YOUR OBJECTIVE
Exactly those lines that run from the one containing "EC 3.4.16.4, 3.4.21.-]" through the last line of the entries below should be printed, and no others.

(Records from a data source)
# # # # # # #
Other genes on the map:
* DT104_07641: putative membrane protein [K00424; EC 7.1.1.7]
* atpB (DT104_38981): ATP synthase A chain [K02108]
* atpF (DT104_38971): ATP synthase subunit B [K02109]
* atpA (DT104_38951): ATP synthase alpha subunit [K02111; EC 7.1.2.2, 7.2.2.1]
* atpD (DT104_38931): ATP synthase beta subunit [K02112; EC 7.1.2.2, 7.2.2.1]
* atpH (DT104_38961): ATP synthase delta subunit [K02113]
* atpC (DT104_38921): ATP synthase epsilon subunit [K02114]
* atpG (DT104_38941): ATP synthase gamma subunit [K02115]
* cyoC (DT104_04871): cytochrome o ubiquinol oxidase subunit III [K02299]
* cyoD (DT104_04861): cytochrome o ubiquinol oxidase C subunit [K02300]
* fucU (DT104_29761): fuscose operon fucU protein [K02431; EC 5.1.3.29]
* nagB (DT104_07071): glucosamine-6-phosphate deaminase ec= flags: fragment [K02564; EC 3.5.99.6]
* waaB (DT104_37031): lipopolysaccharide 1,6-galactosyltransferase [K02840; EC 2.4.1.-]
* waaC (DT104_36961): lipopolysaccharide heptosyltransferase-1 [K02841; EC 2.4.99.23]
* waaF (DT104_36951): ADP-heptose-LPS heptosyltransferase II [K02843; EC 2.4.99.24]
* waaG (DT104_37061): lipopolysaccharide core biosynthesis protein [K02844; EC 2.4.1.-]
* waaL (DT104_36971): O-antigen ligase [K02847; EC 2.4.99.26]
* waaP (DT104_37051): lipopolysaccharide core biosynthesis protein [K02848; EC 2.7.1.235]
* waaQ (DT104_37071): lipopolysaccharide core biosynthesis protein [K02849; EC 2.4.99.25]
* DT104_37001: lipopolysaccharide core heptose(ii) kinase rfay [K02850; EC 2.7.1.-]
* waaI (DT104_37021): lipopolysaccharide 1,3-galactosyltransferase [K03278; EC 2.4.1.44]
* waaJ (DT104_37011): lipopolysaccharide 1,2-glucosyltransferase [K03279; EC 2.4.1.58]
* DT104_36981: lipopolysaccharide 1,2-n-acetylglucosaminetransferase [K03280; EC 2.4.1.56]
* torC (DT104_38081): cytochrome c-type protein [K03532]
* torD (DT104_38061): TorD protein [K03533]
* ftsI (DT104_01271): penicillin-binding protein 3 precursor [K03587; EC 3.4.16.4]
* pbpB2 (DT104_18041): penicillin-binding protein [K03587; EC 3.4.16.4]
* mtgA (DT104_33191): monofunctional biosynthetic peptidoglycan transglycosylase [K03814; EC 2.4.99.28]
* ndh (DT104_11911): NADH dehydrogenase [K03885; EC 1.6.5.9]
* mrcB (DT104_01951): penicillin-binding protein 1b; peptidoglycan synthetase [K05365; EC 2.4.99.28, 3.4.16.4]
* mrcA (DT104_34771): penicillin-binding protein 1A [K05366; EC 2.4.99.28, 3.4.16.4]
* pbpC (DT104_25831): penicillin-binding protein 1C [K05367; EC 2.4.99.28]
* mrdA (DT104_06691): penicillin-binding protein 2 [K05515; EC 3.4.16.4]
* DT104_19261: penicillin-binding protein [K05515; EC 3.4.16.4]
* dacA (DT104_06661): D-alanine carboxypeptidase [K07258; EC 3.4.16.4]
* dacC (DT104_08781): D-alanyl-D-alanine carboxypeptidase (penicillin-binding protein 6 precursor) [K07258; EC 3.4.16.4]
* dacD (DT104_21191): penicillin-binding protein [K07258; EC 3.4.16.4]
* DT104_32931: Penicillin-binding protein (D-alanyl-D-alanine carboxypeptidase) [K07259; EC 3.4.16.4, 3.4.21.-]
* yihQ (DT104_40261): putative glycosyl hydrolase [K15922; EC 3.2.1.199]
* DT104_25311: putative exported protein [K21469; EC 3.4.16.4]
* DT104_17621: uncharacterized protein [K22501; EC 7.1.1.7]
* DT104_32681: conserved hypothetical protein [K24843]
# # # # # # #
WORKED SOLUTION
* DT104_32931: Penicillin-binding protein (D-alanyl-D-alanine carboxypeptidase) [K07259; EC 3.4.16.4, 3.4.21.-]
* yihQ (DT104_40261): putative glycosyl hydrolase [K15922; EC 3.2.1.199]
* DT104_25311: putative exported protein [K21469; EC 3.4.16.4]
* DT104_17621: uncharacterized protein [K22501; EC 7.1.1.7]
* DT104_32681: conserved hypothetical protein [K24843]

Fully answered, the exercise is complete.